英語をマスターしたいですか?
外出先で時間があると、私はよく書店で語学書のコーナーに足を運びます。そこには「英語学習は○○だけでOK」とか「ラクして英会話をマスター」などの魅力的なキャッチコピーつきの本が、ずらりと並んでいます。英語を勉強しないとなぁ…と思っている人にとっては、つい手に取りたくなることでしょう。こうしたコピーは、書店だけでなく、ネット広告でも目にしますね。
しかし、そんなに簡単に英語力をアップさせることなどできるのでしょうか。しかも、「マスター」することなど…。まずは「マスターする」とはどの程度のレベルを指すか、を定義しないといけませんね。
「英語をマスター」その具体的なイメージとは?
「英語をマスターする」というのは、厳密に言えば「読む・聞く・話す・書く」というアクションのすべてにおいて、母語(日本語)と同じように英語を使えるということでしょう。
しかし一般の学習者が思い描くのは、そこまでハイレベルとは限りません。およそ自分の生活のなかで、英語話者と必要十分なコミュニケーションがとれるレベルと考えるのが自然です。ビジネスパーソンなら、取引先ときちんとした挨拶やスモールトークができ、商談に必要なやり取りができる。観光ガイドのボランティアなどなら、観光スポットや文化、歴史などについて説明ができ、おもてなしの心や気配りのある会話ができる。「マスターする」とは、そうしたことがほぼスムーズにできる状態、と仮定して話を進めます。

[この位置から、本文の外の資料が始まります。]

Transport, Outer Membrane in an organism or community that the file does not name
Subsystem of SRR9220006.asm1 (Gibbons-Lab/2021_microbiome_course_data), a genome-scale metabolic model of an organism or community that the file does not name. It holds 24 reactions.
The model file names no subsystems; reactions are grouped by the subsystem or pathway that their identifiers have in BiGG, VMH, KEGG or MetaCyc.

reaction | equation | compartment | EC | gene rule | PMID
14GLUCANtexi: 1,4-alpha-D-glucan transport via diffusion (extracellular to periplasm) irreversible | 1,4-alpha-D-glucan [extracellular space] -> 1,4-alpha-D-glucan [periplasm] | several | 2.4.1.161 | - | -
25DKGLCNtex: 2 5 diketo D gluconate transport via diffusion  extracellular to periplasm | 2,5-diketo-D-gluconate [extracellular space] <-> 2,5-diketo-D-gluconate [periplasm] | several | - | - | -
2DHGLCNtex: Ketogluconate transport via diffusion  extracellular to periplasm | 2-Dehydro-D-gluconate [extracellular space] <-> 2-Dehydro-D-gluconate [periplasm] | several | - | - | -
3OXOADPt_ex: 3OXOADPt LPAREN ex RPAREN | 3-Oxoadipate [extracellular space] <-> 3-Oxoadipate [periplasm] | several | - | - | -
3_4DHBZt2: Protocatechuate outher membrane transport | 3,4-Dihydroxybenzoate [extracellular space] <-> 3,4-Dihydroxybenzoate [periplasm] | several | - | - | -
4HBZtex: 4-Hydroxybenzoate transport (extracellular) | 4-Hydroxybenzoate [extracellular space] <-> 4-Hydroxybenzoate [periplasm] | several | - | - | -
4OXPTNtex: 4 Oxopentanoate transport via diffusion | 4 Oxopentanoate [extracellular space] <-> 4 Oxopentanoate [periplasm] | several | - | - | -
ADNtex: Adenosine transport via diffusion (extracellular to periplasm) | Adenosine [extracellular space] <-> Adenosine [periplasm] | several | - | - | -
BZALCtex: Benzyl alcohol transport via diffusion (extraorganism to periplasm) | Benzyl alcohol [periplasm] <-> Benzyl alcohol [extracellular space] | several | - | - | -
COt_1: Co transport via diffusion (extracellular to periplasm) | Carbon monoxide [extracellular space] <-> Carbon monoxide [periplasm] | several | - | spontaneous | -
CREATtex: Creatine transport via diffusion  extracellular to periplasm | Creatine cytosol [extracellular space] <-> Creatine cytosol [periplasm] | several | - | - | -
CRTNtex: Creatinine transport via diffusion  extracellular to periplasm | Creatinine [extracellular space] <-> Creatinine [periplasm] | several | - | - | -
FE3DCITtonex: Ferric-dicitrate transport via ton system (extracellular) | Fe(III)dicitrate [extracellular space] + H+ [periplasm] -> Fe(III)dicitrate [periplasm] + H+ [cytosol] | several | - | - | -
FEENTERtonex: Fe-enterobactin transport via ton system (extracellular) | Fe-enterobactin [extracellular space] + H+ [periplasm] -> Fe-enterobactin [periplasm] + H+ [cytosol] | several | - | - | -
GLUTARtex: Glutarate transport via diffusion  extracellular to periplasm | Glutarate [extracellular space] <-> Glutarate [periplasm] | several | - | - | -
HCO3tex: Bicarbonate transport via diffusion (extracellular to periplasm) | Bicarbonate [extracellular space] <-> Bicarbonate [periplasm] | several | - | - | -
MALTtexi: MaltoseMaltotriose transport via diffusion (extracellular to periplasm) irreversible | Maltose [extracellular space] -> Maltose [periplasm] | several | - | - | -
PEALtex: Phenylethanol transport difusion | Phenylethyl alcohol [extracellular space] <-> Phenylethyl alcohol [periplasm] | several | - | - | -
RHA101tex: R 3 Hydroxy acid transport diffusion C101  extracellular to periplasm | 3 Hydroxy 4Z decenic acid [periplasm] <-> 3 Hydroxy 4Z decenic acid [extracellular space] | several | - | - | -
RHA50tex: R 3 Hydroxy acid transport diffusion C50  extracellular to periplasm | 3 Hydroxypentanoic acid [periplasm] <-> 3 Hydroxypentanoic acid [extracellular space] | several | - | - | -
RHA80tex: R 3 Hydroxy acid transport diffusion C80  extracellular to periplasm | 3 hydroxyoctanoic acid [periplasm] <-> 3 hydroxyoctanoic acid [extracellular space] | several | - | - | -
SALCHS4FEtonex: Salmochelin S4 Fe III transport via ton system extracellular | H+ [periplasm] + Salmochelin-S4-Fe-III [extracellular space] -> H+ [cytosol] + Salmochelin-S4-Fe-III [periplasm] | several | - | - | -
TNTtex: Trinitrotoluene transport via diffusion  extracellular to periplasm  irreversible | 2 4 6 Trinitrotoluene [extracellular space] -> 2 4 6 Trinitrotoluene [periplasm] | several | - | - | -
URItex: Uridine transport via diffusion (extracellular to periplasm) | Uridine [extracellular space] <-> Uridine [periplasm] | several | - | - | -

もしまったくのビギナーからこのレベルを目指すとすれば、それはたやすいことではありません。大人になってから英語を「第二言語」として学ぶなら、やはり地道な努力なしには難しいです。効率的に学習を進めるために、文法を学ぶことも必要ですし、相当量の文章を読み、音声を聞き、というトレーニングが必須です。もちろん、実際の会話の場数を踏むことも重要ですね。
仮にTOEICや英検などの検定試験でよいスコアを取っていたとしても、実践力となればまた別の話です。実際のコミュニケーションにおいては、誰もが試験音声のようにクリアに話してくれるわけではありませんし、会話の状況もさまざまです。上級者であっても「この言いまわしでよかっただろうか?」「この単語はどう訳せば?」と迷うことなど日常茶飯事でしょう。すでにプロフェッショナルと言われる人でも、学びの過程でこうした歯がゆい思いをたくさん経験しながら、スキルを上げてきたはずです。
楽にマスターする方法はあるのか?
ですから、よくある「ラクしてマスター」系の本や教材も、本当に楽ができるか、といえば現実的には難しいと言わざるを得ません。ただ、もし楽に学習できるとしたら、それはあなたが「英語学習が好き、楽しい!」と思っている場合でしょう。
いやいやながらとか、ノルマだとか、しんどい思いで勉強するなら、英語学習はつらいです。しかし、英語学習に興味を持っていて、文法項目ひとつとっても「へえ、そうなのか! 面白いな!」と思いながら学ぶなら、きっと続けることが苦にならないはずです。
最も重要なことは、「どんな方法・教材であっても、継続なしには効果は出ない」ということです。楽しみながら、ずっと学び続けることができるのであれば、それが唯一「ラクしてマスター」できる道に違いありません。そういう学びをサポートしてくれる存在(よい教師、教材、参考書など)に出会えたなら、それはあなたの英語学習にとって何より強い味方となることでしょう。
私自身、知的好奇心を刺激してくれる教師や、わかりやすい参考書に出会えたこと、そしてともに学習する仲間に恵まれたことなどが、英語学習の道を支えてくれました。そうした出会いを見つけるには、まずは始めてみること、そしてたくさんの学習手段を試すこと、です。ちょっと手をつけただけで「やっぱりダメ」とすぐあきらめるのはもったいない。運命的な出会いは、すぐそこにあるのかもしれません。